Victor Hehn, “Zeytin, Üzüm ve İncir – Kültür Tarihi Eskizleri” kitabının Zeytinle ilgili bölümünde, antik çağ yazarlarından Plinius’un şöyle dediğini yazar; “Özellikle de hasat, her açıdan çok özen gerektiren bir iştir: Daha yeni olgunlaşan meyveler, elle teker teker toplanmalı ve zaman kaybetmeksizin preslenmelidir; hızlılık ve temizlik bu işin temel koşullarıdır. Narin yapılı meyveler ya sopalarla silkeleniyor ya da –daha da kötüsü- aşırı olgunlaşıp artık çürümeye yüz tuttuklarında kendiliğinden yere dökülmeleri bekleniyor (daha o dönemde Plinius bu iki durumdan da şikayetçidir); o zaman zeytinler yerlerde birikiyor, işlenecekleri bir yağhane daha boşalmadan ekşimeye başlıyor.”

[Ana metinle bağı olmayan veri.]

Category: Pfeiffer type acrocephalosyndactyly
Organism: Homo sapiens
Source: DisGeNet, disease

Members (2):
1. FGFR1, FGFR2
Natural substrates and products:
- In addition to the receptor-induced GDP/GTP exchange, G protein alpha subunits can be activated by a phosphate transfer via a plasma membrane-associated complex of NDPK B and G protein betagamma-dimers, Gbetagamma, requiring the intermediate phosphorylation of His266, the histidine kinase activity of NDPK B for Gbeta is important for the receptor-independent regulation of cAMP synthesis and contractility in intact cardiomyocytes, overview; Rattus norvegicus [Hippe 2007]
- MDA-MB-435S cell-secreted NDPK-B supports tumour formation by modulating ATP levels locally to activate endothelial cell P2Y receptor-mediated angiogenesis, overview; Homo sapiens [Rumjahn 2007]
- NDK-1 plays an important role in protecting conidial viability under light stress in Neurospora crassa; Neurospora crassa [Wang 2007]
- NDPK co-immunoprecipitates reciprocally with AMP-activated kinase and is co-localised with this enzyme in human airways; Mus musculus, Homo sapiens, Ovis aries [Treharne 2009]
- NDPK is involved in multiple signaling pathways in mammalian systems, including G-protein signaling. Physical interaction between NDPK2 and small G proteins, as well as the heterotrimeric G protein GPA1. NDPK2 can stimulate their GTPase activities, but the dimeric form of NDPK2 is also unable to enhance the GTPase activities of both Pra2 and Pra3, the role oligomeric states may play in the interaction of NDPK2 with small G proteins; Arabidopsis thaliana [Shen 2008]
- NDPK2 is a H2O2 signaling protein that performs autophosphorylation. NDPK2 and H2O2 are involved in salt resistance, overview; Arabidopsis thaliana [Verslues 2007]
- NDPKA is a housekeeping enzyme essential for the synthesis of nonadenine nucleoside and deoxynucleoside 5'-triphosphate; Homo sapiens [Mocan 2007]
- NdK is a stable enzyme capable of decreasing extracellular ATP levels; Leishmania amazonensis, Leishmania amazonensis LV78 [Kolli 2008]
- catalyzes cleavage of single strand DNA, oligonucleotide P1 used for experiments; Mycobacterium tuberculosis, Mycobacterium tuberculosis H37Rv [Kumar 2005]
- critical role of the two amino acid residues, E134 and E135, at the carboxy-terminal region of NDK in determining the halophilic characteristics of the protein, overview; Halomonas sp. #593 [Tokunaga 2008b]
- enzyme is involved in receptor-independent regulation of cAMP synthesis and contractility in intact cardiomyocytes and has histidine kinase activity for phosphorylation of G protein subunit beta phosphorylation at H266; Rattus norvegicus [Hippe 2007]
- key enzyme involved in the homeostasis of nucleoside triphosphates; Pisum sativum [Sharma 2007]
- kinetic parameters and regulation mechanisms of NDPK1 and NDPK2, overview; Trypanosoma cruzi strain CL Brener [Miranda 2008a]
- nucleoside diphosphate kinase B forms a functional complex with cell surface CFTR, binding analysis using peptide NDPK-B 36-54 (V36AMKFLRAS44EEHLKQHYID54), this region of NDPK-B, may constitute a key NDPK-B interaction domain for CFTR, the nucleotide binding domain 1 (NBD1, aa 351-727) of CFTR constitutes an NDPK-B interaction site with CFTR, surface plasmon resonance and NDPK-B and NBD1 protein-protein docking analysis; Homo sapiens [Borthwick 2016]
- nucleoside diphosphate kinase is a housekeeping enzyme that maintains the intracellular levels of all (d)NTPs used in biosynthesis except ATP, but it also plays a significant role in signal transduction pathways involved in oxidative stress. The enzyme protects the plants against reactive ocygen species, heat, and salt stress, overview; Arabidopsis thaliana [Tang 2008]
- nucleoside diphosphate kinase is responsible for maintaining the nucleotide balance in the cell, but is also involved in regulatory functions that often are mediated via protein-protein interactions, differentially for adenylate kinase isozymes, overview; Pisum sativum [Johansson 2008]
- role of enzyme in dUTP detoxification to compensate for the absence of a dUTPase in Mimivirus; Acanthamoeba polyphaga Mimivirus [Jeudy 2006]
- the enzyme binds to and inactivates the small GTPase Rac1 in the macrophage. This results in the exclusion of the Rac1 binding partner p67phox from phagosomes containing bacteria- or enzyme-coated latex beads. Exclusion of p67phox is associated with a defect of both NOX2 assembly and production of reactive oxygen species in response to wild-type bacteria; Mycobacterium tuberculosis [Sun 2013]
- the enzyme catalyzes transfer of the gamma-phosphate from a nucleoside triphosphate, NTP, to a nucleoside diphosphate, NDP; Homo sapiens [Morin-Leisk 2008]
- the enzyme is involved in endoplasmic reticulum membranes structure formation, the mechanism of membrane extension involves direct lipid binding, as NDKB-bound phosphatidylinositol-4-phosphate, phosphatidylinositol-4,5-diphosphate, and phosphatidic acid. Binding to these anionic lipids requires clusters of basic residues on the surface of the NDKB hexamer. Amino acid changes in NDKB, that block lipid binding, also block endoplasmic reticulum network extension, overview; Rattus norvegicus [Baughman 2008]
- the enzyme's primary function is to maintain dNTP pools by converting deoxynucleotide diphosphates to triphosphates using ATP as the major phosphate donor; Bacillus anthracis [Misra 2007]
- the transfer of high energetic phosphate by NDPK and/or the beta subunit of G proteins can induce G protein activation. Interaction of nucleoside diphosphate kinase B with heterotrimeric G protein betagamma dimers influencing the G protein activation and stability, mechanism, detailed overview; Rattus norvegicus, Homo sapiens [Wieland 2007]
- ATP + ADP <=> ADP + ATP; Drosophila melanogaster [Qian 2014]
- ATP + CDP -> ADP + CTP (outer mitochondrial membrane-bound NDPK activity is involved in functional coupling to oxidative phosphorylation); Rattus norvegicus [Lipskaya 2008]
- ATP + dCDP <=> ADP + dCTP; Neurospora crassa [Wang 2007]
- ATP + dGDP <=> ADP + dGTP; Neurospora crassa [Wang 2007]
- ATP + dNDP -> ADP + dNTP (contributes to the maintenance of the cellular pools of all deoxynucleoside triphosphates); Mycobacterium tuberculosis, Mycobacterium tuberculosis H37Ra / ATCC 25177, Oryza sativa, Mycobacterium tuberculosis H37Rv [Tiwari 2004, Huang 2005, Kumar 2005]
- ATP + dTDP <=> ADP + dTTP; Trypanosoma cruzi strain CL Brener, Neurospora crassa [Miranda 2008a, Wang 2007]
- ATP + GDP -> ADP + GTP; Homo sapiens [Morin-Leisk 2008]
- ATP + GDP -> ADP + GTP (an essential function of NDP kinase in ROS is phosphorylation of GDP to GTP, which is crucial for providing the functional cycle of transducin independently of its activation); Rattus norvegicus [Orlov 2007]
- ATP + GDP <=> ADP + GTP; Drosophila melanogaster [Qian 2014]
- ATP + NDP -> ADP + NTP; Homo sapiens, Plasmodium falciparum, Plasmodium falciparum FCR-3, Haloarcula sinaiiensis, Haloarcula quadrata, Acanthamoeba polyphaga Mimivirus, Trypanosoma cruzi, Bacillus anthracis, Mycobacterium tuberculosis [Rumjahn 2007, Kandeel 2009, Yamamura 2009, Jeudy 2009, Miranda 2008b, Misra 2009, Sun 2010]
- ATP + NDP -> ADP + NTP (MgATP promotes correct folding and association); Homo sapiens [Mocan 2007]
- ATP + NDP -> ADP + NTP (contributes to the maintenance of the cellular pools of all nucleoside triphosphates); Mycobacterium tuberculosis, Mycobacterium tuberculosis H37Ra / ATCC 25177 [Tiwari 2004]
- ATP + NDP -> ADP + NTP (contributes to the maintenance of the cellular pools of all nucleoside triphosphates, excreted enzyme enters the nucleus of HeLa and COS-1 cells and nicks chromosomal DNA in situ); Mycobacterium tuberculosis, Mycobacterium tuberculosis H37Rv [Kumar 2005]
- ATP + NDP -> ADP + NTP (contributes to the maintenance of the cellular pools of all nucleoside triphosphates, involved in coleoptile elongation and anaerobic stress response); Oryza sativa [Huang 2005]
- ATP + NDP -> ADP + NTP (contributes to the maintenance of the cellular pools of all nucleosides triphosphates); Thermus thermophilus, Thermus thermophilus HB8 / ATCC 27634 / DSM 579, Escherichia coli, Mycobacterium tuberculosis, Halobacterium salinarum, Halobacterium salinarum 4R, Brassica rapa subsp. oleifera [Takeishi 2003, Fischbach 2003, Kumar 2004, Ishibashi 2003, Shin 2004]
- ATP + NDP -> ADP + NTP (contributes to the maintenance of the cellular pools of all nucleosides triphosphates, NM23 metastasis suppressor involved in inactivation of oncogenic forms of Ras proteins); Homo sapiens [Fischbach 2003]
- ATP + NDP -> ADP + NTP (contributes to the maintenance of the cellular pools of all nucleosides triphosphates, broad substrate specificity, in plants involved in different signaling pathways); Pisum sativum [Johansson 2004]
- ATP + NDP -> ADP + NTP (contributes to the maintenance of the cellular pools of all nucleosides triphosphates, enzyme is able to specifically interact with proteins encoded by the bacteriophage T4); Escherichia coli [Shen 2004]
- ATP + NDP -> ADP + NTP (contributes to the maintenance of the cellular pools of all nucleosides triphosphates, extracellular enzyme contributes to ATP-induced cell death of macrophages); Mycobacterium tuberculosis, Mycobacterium tuberculosis H37Rv [Chopra 2003]
- ATP + NDP <=> ADP + NTP; Pisum sativum, Mycolicibacterium smegmatis, Mycolicibacterium smegmatis mc(2)155 / ATCC 700084 [Johansson 2008, Arumugam 2012]
- ATP + nucleoside diphosphate <=> ADP + nucleoside triphosphate; Acinetobacter baumannii [Sikarwar 2013]
- ATP + nucleoside diphosphate <=> ADP + nucleoside triphosphate (this reaction is a reversible phosphate transfer to both ribonucleoside and deoxyribonucleoside diphosphates using NTP as a phosphate donor to provide adequate nucleosides for RNA or DNA synthesis); Penaeus vannamei [Lopez-Zavala 2014]
- ATP + TDP <=> ADP + TTP; Pseudomonas sp., Halomonas sp. #593, Rattus norvegicus, Homo sapiens [Tokunaga 2008a, Tokarska-Schlattner 2008]
- ATP + UDP <=> ADP + UTP (NDPK regulates a variety of eukaryotic cellular activities including cell proliferation, development, and differentiation); Azumapecten farreri [Shi 2008]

Aynen Plinius'un dediği gibi, eskiden zeytinler pek zamanında ve düzgün toplanmaz, toplansa da yağhanelerde hemen sıra gelmez, bunun için de zeytinler ya evde, ya da yağhanelerin yalaklarında bekler, bu esnada da zeytinde çürümeler başlar, bu zeytinlerden çıkan yağlar da düşük kalitede olurdu. Ama artık zeytinler daha düzgün toplanıyorlar, kendiliğinden düşenler dalından toplananlara karıştırılmıyorlar ve fazla beklemeden düzgün bir şekilde sıkılıyorlar. Sonuç olarak da yağlar artık çok daha iyi kalitede oluyor...    

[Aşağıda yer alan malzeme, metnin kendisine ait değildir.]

Reaction: H2O + [2-(3-Indolyl)-1(S)-carbamoylethyl]-(S)-thiophosphoramidic acid 5'-guanosyl ester <-> L-Tryptophanamide + Guanosine-5'-thiophosphate (SABIO-RK)
MetaNetX Reaction: MNXR131393

Escherichia coli: Hydrolases (EC 3), hinT (P0ACE7). Source: Phosphoramidate pronucleotides: a comparison of the phosphoramidase substrate specificity of human and Escherichia coli histidine triad nucleotide binding proteins (PMID 17217311).
  - [2-(3-Indolyl)-1(S)-carbamoylethyl]-(S)-thiophosphoramidic acid 5'-guanosyl ester + H2O => L-Tryptophanamide + Guanosine-5'-thiophosphate; rate law Michaelis-Menten; recombinant; pH 7.2, 25 °C; kcat 0.01 ± 0.003 s^-1, kcat/Km([2-(3-Indolyl)-1(S)-carbamoylethyl]-(S)-thiophosphoramidic acid 5'-guanosyl ester) 50 ± 30 M^-1 s^-1, concentration([2-(3-Indolyl)-1(S)-carbamoylethyl]-(S)-thiophosphoramidic acid 5'-guanosyl ester) 4e-06 to 5e-05 M, Km([2-(3-Indolyl)-1(S)-carbamoylethyl]-(S)-thiophosphoramidic acid 5'-guanosyl ester) 0.00019 ± 6.6e-05 M
Homo sapiens: Hydrolases (EC 3), HINT1 (P49773). Source: Phosphoramidate pronucleotides: a comparison of the phosphoramidase substrate specificity of human and Escherichia coli histidine triad nucleotide binding proteins (PMID 17217311).
  - [2-(3-Indolyl)-1(S)-carbamoylethyl]-(S)-thiophosphoramidic acid 5'-guanosyl ester + H2O => L-Tryptophanamide + Guanosine-5'-thiophosphate; tissue CEM cell; rate law Michaelis-Menten; recombinant; pH 7.2, 25 °C; kcat 0.002 ± 0.0001 s^-1, Km([2-(3-Indolyl)-1(S)-carbamoylethyl]-(S)-thiophosphoramidic acid 5'-guanosyl ester) 5.2e-05 ± 6e-06 M, concentration([2-(3-Indolyl)-1(S)-carbamoylethyl]-(S)-thiophosphoramidic acid 5'-guanosyl ester) 4e-06 to 5e-05 M, kcat/Km([2-(3-Indolyl)-1(S)-carbamoylethyl]-(S)-thiophosphoramidic acid 5'-guanosyl ester) 40 ± 7 M^-1 s^-1
Kinetic measurements of one enzymatic reaction
Rhodococcus rhodochrous: haloalkane dehalogenase (EC 3.8.1.5), dhaA (P0A3G2). Source: Steady-state and pre-steady-state kinetic analysis of halopropane conversion by a rhodococcus haloalkane dehalogenase (PMID 12834356).
  forward direction; recombinant; pH 9.4, 30 °C; kcat 2.3 s^-1, kcat/Km(1,2-Dibromopropane) 2300 M^-1 s^-1, Km(1,2-Dibromopropane) 0.001 M

Reaction: H2O + 1,2-Dibromopropane <-> Br- + 2-Bromopropanol (SABIO-RK)
MetaNetX Reaction: MNXR133318
SLC1A6
Type: protein
Organism: Homo sapiens
Identifier: P48664
Protein name: Excitatory amino acid transporter 4

Curated causal relations that act on it:
1. RORA (Nuclear receptor ROR-alpha) increases the expression of SLC1A6 by transcriptional regulation.
  Evidence (PMID 19381306; Mus musculus, cerebellar Purkinje cell): RORα regulates the expression of several genes in Purkinje cells. RORα becomes highly expressed in postmitotic Purkinje cells. It regulates their maturation, particularly dendritic differentiation. Dendritogenesis and the expression of several genes, including Shh, Itpr1, Pcp4, Calb1, Pcp2, and Slc1a6, normally expressed in mature Purkinje cells, are inhibited in RORα-deficient mice.
2. CAV1 (Caveolin-1) down-regulates the activity of SLC1A6 by binding.
  Evidence (PMID 26690923; Homo sapiens, neuron): EAAT3 has previously been shown to form complexes with caveolin-1, a major component of caveolae, which participate in the regulation of transport proteins. The present study explored the impact of caveolin-1 on electrogenic transport by excitatory amino acid transporter isoforms EAAT1-4. caveolin-1 is a powerful negative regulator of the excitatory glutamate transporters EAAT1, EAAT2, EAAT3, and EAAT4. Caveolin-1 has been shown to form complexes with the excitatory amino acid transporter EAAT3 (EAAC1) (Gonzalez et al. 2007) and may thus modify the EAAT isoforms by direct interaction with the carriers.
Organism: Homo sapiens

Ligands in cell-cell communication lists:
IFNG (Interferon gamma): listed by Baccin 2019 (via LIANA), CellCall (via LIANA), CellTalkDB, ConnectomeDB2025, Guide to Pharmacology (via LIANA), HPMR (via LIANA), LRdb, NicheNet v1, NicheNet v2, OmniPath ligrecextra, Pavlicev 2017, Qiao 2014, Ramilowski 2015, connectomeDB2020, iTALK; secreted ligand; literature supported; stimulation; PMID 10811850, 12165521, 10986460, 11250200, 7617032, 12438563, 7514165, 16110316, 7615558, 10860730, 20304997, 16467876, 7673114, 8550631, 23898330, 1396683, 12915721, 15143187, 18591661, 29145629, 16237089, 33961781, 9111318, 18988627, 30814731, 15530433, 8631301, 17145710, 7510216, 23331499
CD93 (Complement component C1q receptor): listed by CellPhoneDB v5, ICELLNET v2; ligand-receptor; Cytokine: type 2; PMID 35922511
LILRB2 (Leukocyte immunoglobulin-like receptor subfamily B member 2): listed by Cellinker (via LIANA), NicheNet v2
SIGLEC14 (Sialic acid-binding Ig-like lectin 14): listed by Cellinker (via LIANA), NicheNet v2
SIGLEC5 (Sialic acid-binding Ig-like lectin 5): listed by Cellinker (via LIANA), NicheNet v2
SIGLEC9 (Sialic acid-binding Ig-like lectin 9): listed by Cellinker (via LIANA), NicheNet v2
ADP: listed by MetaLinksDB; metabolite inhibition; score 900
Adenosine triphosphate: listed by MetaLinksDB; metabolite inhibition; score 900
CD33 (Myeloid cell surface antigen CD33): listed by Cellinker (via LIANA)
Chloride ion: listed by MetaLinksDB; metabolite binding; score 800
LILRA1 (Leukocyte immunoglobulin-like receptor subfamily A member 1): listed by Cellinker (via LIANA)

Receptor: IFNGR1
Protein name: Interferon gamma receptor 1
PDE
Organism: Homo sapiens
Source: Wang, function

Members (11):
- PDE1A, PDE1B, PDE1C, PDE2A, PDE3A, PDE3B, PDE4A, PDE4B, PDE4C, PDE4D, PDE5A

Birbirine yakın olan zeytin çeşitlerini ayırt etmek hiç de kolay değil. Bu zeytinin çeşidinin Manzanillo olduğunu düşünüyorum. Bizim zeytin ağaçlarımızın içinde sadece iki ağaç var. Sanırım yıllar evvel, değişik bir çeşit olması açısından aşılanmış. Daha sonra sayısı da artırılmamış. Ülkemizde çok yaygın değildir. Sofralık olarak değerlendirilir. İspanyol usulü yeşil sofralığa uygundur. Orta kuvvette gelişir. Meyveleri orta iriliktedir. İyi bakım koşullarında düzenli ürün verir. Verimi iyidir. Kendi kendine yeterli tozlanır. Soğuğa duyarlıdır. Çelikle çoğaltılır.

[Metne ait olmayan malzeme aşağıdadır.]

Orthologs on the map:
1-phosphofructokinase (fruK, K00882) [EC 2.7.1.56]: E. coli fruK
N-acetylgalactosamine PTS system EIIA component (agaF, K02744) [EC 2.7.1.-]
N-acetylgalactosamine PTS system EIIB component (agaV, K02745) [EC 2.7.1.-]: E. coli agaV
N-acetylgalactosamine PTS system EIIC component (agaW, K02746)
N-acetylgalactosamine PTS system EIID component (agaE, K02747)
alpha-glucoside PTS system EIICB component (glvC, malP, K02750) [EC 2.7.1.208, 2.7.1.-]: E. coli glvB, glvC
beta-glucoside (arbutin/salicin/cellobiose) PTS system EIICB component (ascF, K02753) [EC 2.7.1.-]: E. coli ascF
beta-glucoside PTS system EIICBA component (bglF, bglP, K02757) [EC 2.7.1.-]: E. coli bglF
cellobiose PTS system EIIA component (celC, chbA, K02759) [EC 2.7.1.196, 2.7.1.205]: E. coli chbA
cellobiose PTS system EIIB component (celA, chbB, K02760) [EC 2.7.1.196, 2.7.1.205]: E. coli chbB
cellobiose PTS system EIIC component (celB, chbC, K02761): E. coli chbC
D-glucosamine PTS system EIICBA component (gamP, K02765) [EC 2.7.1.-]
fructose PTS system EIIA component (fruB, K02768) [EC 2.7.1.202]
fructose PTS system EIIB component (fruAb, K02769) [EC 2.7.1.202]
fructose PTS system EIIBC or EIIC component (fruA, K02770) [EC 2.7.1.202]: E. coli fruA
fructose PTS system EIID component (levG, K02771)
galactitol PTS system EIIA component (gatA, sgcA, K02773) [EC 2.7.1.200]: E. coli gatA, sgcA
galactitol PTS system EIIB component (gatB, sgcB, K02774) [EC 2.7.1.200]: E. coli gatB, sgcB
galactitol PTS system EIIC component (gatC, sgcC, K02775): E. coli sgcC
sugar PTS system EIIA component (crr, K02777) [EC 2.7.1.-]: E. coli crr
glucose PTS system EIICB or EIICBA component (ptsG, K02779) [EC 2.7.1.199]: E. coli ptsG
glucitol/sorbitol PTS system EIIA component (srlB, K02781) [EC 2.7.1.198]: E. coli srlB
glucitol/sorbitol PTS system EIIB component (srlE, K02782) [EC 2.7.1.198]: E. coli srlE
glucitol/sorbitol PTS system EIIC component (srlA, K02783): E. coli srlA
phosphocarrier protein HPr (ptsH, K02784): E. coli ptsH
lactose PTS system EIIA component (lacF, K02786) [EC 2.7.1.207]
lactose PTS system EIICB component (lacE, K02788) [EC 2.7.1.207]
maltose/glucose PTS system EIICB component (malX, K02791) [EC 2.7.1.199, 2.7.1.208]: E. coli malX
mannose PTS system EIIA component (manXa, K02793) [EC 2.7.1.191]
mannose PTS system EIIAB component (manX, K02794) [EC 2.7.1.191]: E. coli manX
mannose PTS system EIIC component (manY, K02795): E. coli manY
mannose PTS system EIID component (manZ, K02796): E. coli manZ
mannitol PTS system EIIA component (cmtB, K02798) [EC 2.7.1.197]: E. coli cmtB
mannitol PTS system EIICBA or EIICB component (mtlA, cmtA, K02800) [EC 2.7.1.197]: E. coli cmtA, mtlA
N-acetylglucosamine PTS system EIICBA or EIICB component (nagE, K02804) [EC 2.7.1.193]: E. coli nagE
nitrogen PTS system EIIA component (ptsN, K02806) [EC 2.7.1.-]: E. coli ptsN
sucrose PTS system EIIBCA or EIIBC component (scrA, sacP, K02810) [EC 2.7.1.211]
sorbose PTS system EIIA component (sorF, sorA, K02812) [EC 2.7.1.206]
sorbose PTS system EIIB component (sorB, K02813) [EC 2.7.1.206]
sorbose PTS system EIIC component (sorA, sorC, K02814)
sorbose PTS system EIID component (sorM, sorD, K02815)
trehalose PTS system EIIBC or EIIBCA component (treB, treP, K02819) [EC 2.7.1.201]: E. coli treB
ascorbate PTS system EIIA or EIIAB component (ulaC, sgaA, K02821) [EC 2.7.1.194]: E. coli ulaC
ascorbate PTS system EIIB component (ulaB, sgaB, K02822) [EC 2.7.1.194]: E. coli ulaB
ascorbate PTS system EIIC component (ulaA, sgaT, K03475): E. coli ulaA
phosphoenolpyruvate-protein phosphotransferase (PTS system enzyme I) (ptsI, K08483) [EC 2.7.3.9]: E. coli ptsI
phosphotransferase system, enzyme I, PtsP (ptsP, K08484) [EC 2.7.3.9]: E. coli ptsP
phosphocarrier protein NPr (ptsO, npr, K08485): E. coli npr
galactosamine PTS system EIIB component (agaB, K10984) [EC 2.7.1.-]: E. coli agaB
galactosamine PTS system EIIC component (agaC, K10985): E. coli agaC
galactosamine PTS system EIID component (agaD, K10986): E. coli agaD
multiphosphoryl transfer protein (fruB, fpr, K11183) [EC 2.7.1.202]: E. coli fruB
N-acetylmuramic acid PTS system EIICB component (murP, K11192) [EC 2.7.1.192]: E. coli murP
fructose PTS system EIIA component (levD, K11194) [EC 2.7.1.202]
fructose PTS system EIIB component (levE, K11195) [EC 2.7.1.202]
fructose PTS system EIIC component (levF, K11196)
2-O-A-mannosyl-D-glycerate PTS system EIIABC component (mngA, hrsA, K11200) [EC 2.7.1.195]: E. coli mngA
D-glucosaminate PTS system EIIA component (dgaA, K17464) [EC 2.7.1.203]
D-glucosaminate PTS system EIIB component (dgaB, K17465) [EC 2.7.1.203]
D-glucosaminate PTS system EIIC component (dgaC, K17466)
D-glucosaminate PTS system EIID component (dgaD, K17467)
fructoselysine/glucoselysine PTS system EIIA component (gfrA, K19506) [EC 2.7.1.-]
fructoselysine/glucoselysine PTS system EIIB component (gfrB, K19507) [EC 2.7.1.-]
fructoselysine/glucoselysine PTS system EIIC component (gfrC, K19508)
fructoselysine/glucoselysine PTS system EIID component (gfrD, K19509)
maltose PTS system EIICB or EIICBA component (malT, K20108) [EC 2.7.1.208]
galactose PTS system EIIA component (gatA, K20112) [EC 2.7.1.204]
galactose PTS system EIIB component (gatB, K20113) [EC 2.7.1.204]
galactose PTS system EIIC component (gatC, K20114)
glucose PTS system EIICBA or EIICB component (ptsG, glcA, K20118) [EC 2.7.1.199]
multiphosphoryl transfer protein (fruB, K23993) [EC 2.7.3.9, 2.7.1.202]
mannose PTS system EIIBCA component (manP, K25814) [EC 2.7.1.191]

Compounds:
Pyruvate (C00022)
D-Glucose (C00031)
Ascorbate (C00072)
Phosphoenolpyruvate (C00074)
Sucrose (C00089)
D-Glucose 6-phosphate (C00092)
D-Fructose (C00095)
D-Galactose (C00124)
N-Acetyl-D-glucosamine (C00140)
D-Mannose (C00159)
Cellobiose (C00185)
Maltose (C00208)
Lactose (C00243)
D-Mannose 6-phosphate (C00275)
D-Glucosamine (C00329)
D-Glucosamine 6-phosphate (C00352)
D-Fructose 1,6-bisphosphate (C00354)
N-Acetyl-D-glucosamine 6-phosphate (C00357)
Mannitol (C00392)
D-Mannitol 1-phosphate (C00644)
alpha,alpha'-Trehalose 6-phosphate (C00689)
Nitrogen (C00697)
D-Sorbitol (C00794)
alpha,alpha-Trehalose (C01083)
D-Fructose 1-phosphate (C01094)
Sorbitol 6-phosphate (C01096)
D-Galactose 6-phosphate (C01113)
N-Acetyl-D-galactosamine (C01132)
Salicin (C01451)
Sorbose (C01452)
Chitobiose (C01674)
Galactitol (C01697)
D-Glucoside (C01798)
D-Galactosamine (C02262)
N-Acetylmuramate (C02713)
Sorbose 1-phosphate (C02888)
Maltose 6'-phosphate (C02995)
2-Amino-2-deoxy-D-gluconate (C03752)
6-Phospho-beta-D-glucosyl-(1,4)-D-glucose (C04534)
Lactose 6'-phosphate (C05396)
Arbutin (C06186)
Arbutin 6-phosphate (C06187)
Salicin 6-phosphate (C06188)
Galactitol 1-phosphate (C06311)
N-Acetyl-D-galactosamine 6-phosphate (C06376)
D-Galactosamine 6-phosphate (C06377)
2-O-(alpha-D-Mannosyl)-D-glycerate (C11544)
L-Ascorbate 6-phosphate (C16186)
Fructoselysine (C16488)
Fructoselysine 6-phosphate (C16489)
Sucrose 6-phosphate (C16688)
N-Acetylmuramic acid 6-phosphate (C16698)
2-O-(6-Phospho-alpha-mannosyl)-D-glycerate (C16699)
D-Glucosaminate-6-phosphate (C20589)
Glucoselysine (C20978)
Glucoselysine-6-phosphate (C20979)
N,N'-Diacetylchitobiose 6'-phosphate (C21152)

This pathway is Phosphotransferase system (PTS).
KEGG reference pathway map02060
Class: Environmental Information Processing > Membrane transport

The phosphoenolpyruvate (PEP)-dependent phosphotransferase system (PTS) is a major mechanism used by bacteria for uptake of carbohydrates, particularly hexoses, hexitols, and disaccharides, where the source of energy is from PEP. The PTS consists of two general components, enzyme I (EI) and histidine phosphocarrier protein (HPr), and of membrane-bound sugar specific permeases (enzymes II). Each enzyme II (EII) complex consists of one or two hydrophobic integral membrane domains (domains C and D) and two hydrophilic domains (domains A and B). EII complexes may exist as distinct proteins or as a single multidomain protein. The PTS catalyzes the uptake of carbohydrates and their conversion into their respective phosphoesters during transport. There are four successive phosphoryl transfers in the PTS. Initial autophosphorylation of EI, using PEP as a substrate, is followed by transfer of the phosphoryl group from EI to HPr. EIIA catalyzes the self-phosphoryl transfer from HPr after which the phosphoryl group is transferred to histidine or cysteine residues of EIIB. The sugar is transported through the membrane-bound EIIC and is phosphorylated by the appropriate sugar-specific EIIB.

Related pathways:
Fructose and mannose metabolism (map00051)

Cross-references:
GO: 0009401
TC: 4.A

References:
Darbon E et al. Phosphotransfer functions mutated Bacillus subtilis HPr-like protein Crh carrying a histidine in the active site. J Mol Microbiol Biotechnol 3:439-44 (2001)
Dahl U et al. Identification of a phosphotransferase system of Escherichia coli required for growth on N-acetylmuramic acid. J Bacteriol 186:2385-92 (2004) doi:10.1128/JB.186.8.2385-2392.2004
Martin-Verstraete I et al. Levanase operon of Bacillus subtilis includes a fructose-specific phosphotransferase system regulating the expression of the operon. J Mol Biol 214:657-71 (1990) PMID:2117666
Kristich CJ et al. The conserved cytoplasmic module of the transmembrane chemoreceptor McpC mediates carbohydrate chemotaxis in Bacillus subtilis. Mol Microbiol 47:1353-66 (2003) doi:10.1046/j.1365-2958.2003.03375.x
Sampaio MM et al. Phosphotransferase-mediated transport of the osmolyte 2-O-alpha-mannosyl-D-glycerate in Escherichia coli occurs by the product of the mngA (hrsA) gene and is regulated by the mngR (farR) gene product acting as repressor. J Biol Chem 279:5537-48 (2004) doi:10.1074/jbc.M310980200
Keseler IM et al. EcoCyc: a comprehensive database resource for Escherichia coli. Nucleic Acids Res 33:D334-7 (2005) doi:10.1093/nar/gki108
Mukherjee A et al. Altered utilization of N-acetyl-D-galactosamine by Escherichia coli O157:H7 from the 2006 spinach outbreak. J Bacteriol 190:1710-7 (2008) doi:10.1128/JB.01737-07
Brinkkotter A et al. Pathways for the utilization of N-acetyl-galactosamine and galactosamine in Escherichia coli. Mol Microbiol 37:125-35 (2000) doi:10.1046/j.1365-2958.2000.01969.x
Tchieu JH et al. The complete phosphotranferase system in Escherichia coli. J Mol Microbiol Biotechnol 3:329-46 (2001)
Kotrba P et al. Bacterial phosphotransferase system (PTS) in carbohydrate uptake and control of carbon metabolism. J Biosci Bioeng 92:502-17 (2001) doi:10.1016/S1389-1723(01)80308-X
PubMed ids linked to this entry: 10931310, 11361063, 11361076, 12603740, 14645248, 15060041, 15608210, 16233138, 18156259, 2117666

Buralarda herkes zeytin toplama işinde bu sepetleri kullanır(dı). Şimdi yine öyle ama, arada sanırım bir kaç plastik kovaya da rastlayabiliyoruz artık. Çünkü sepetler yavaş yavaş eskiyor ve bitiyor. Yenilerini örmekle uğraşan olmadığı gibi, örmeyi bilenler de gittikçe azalıyor...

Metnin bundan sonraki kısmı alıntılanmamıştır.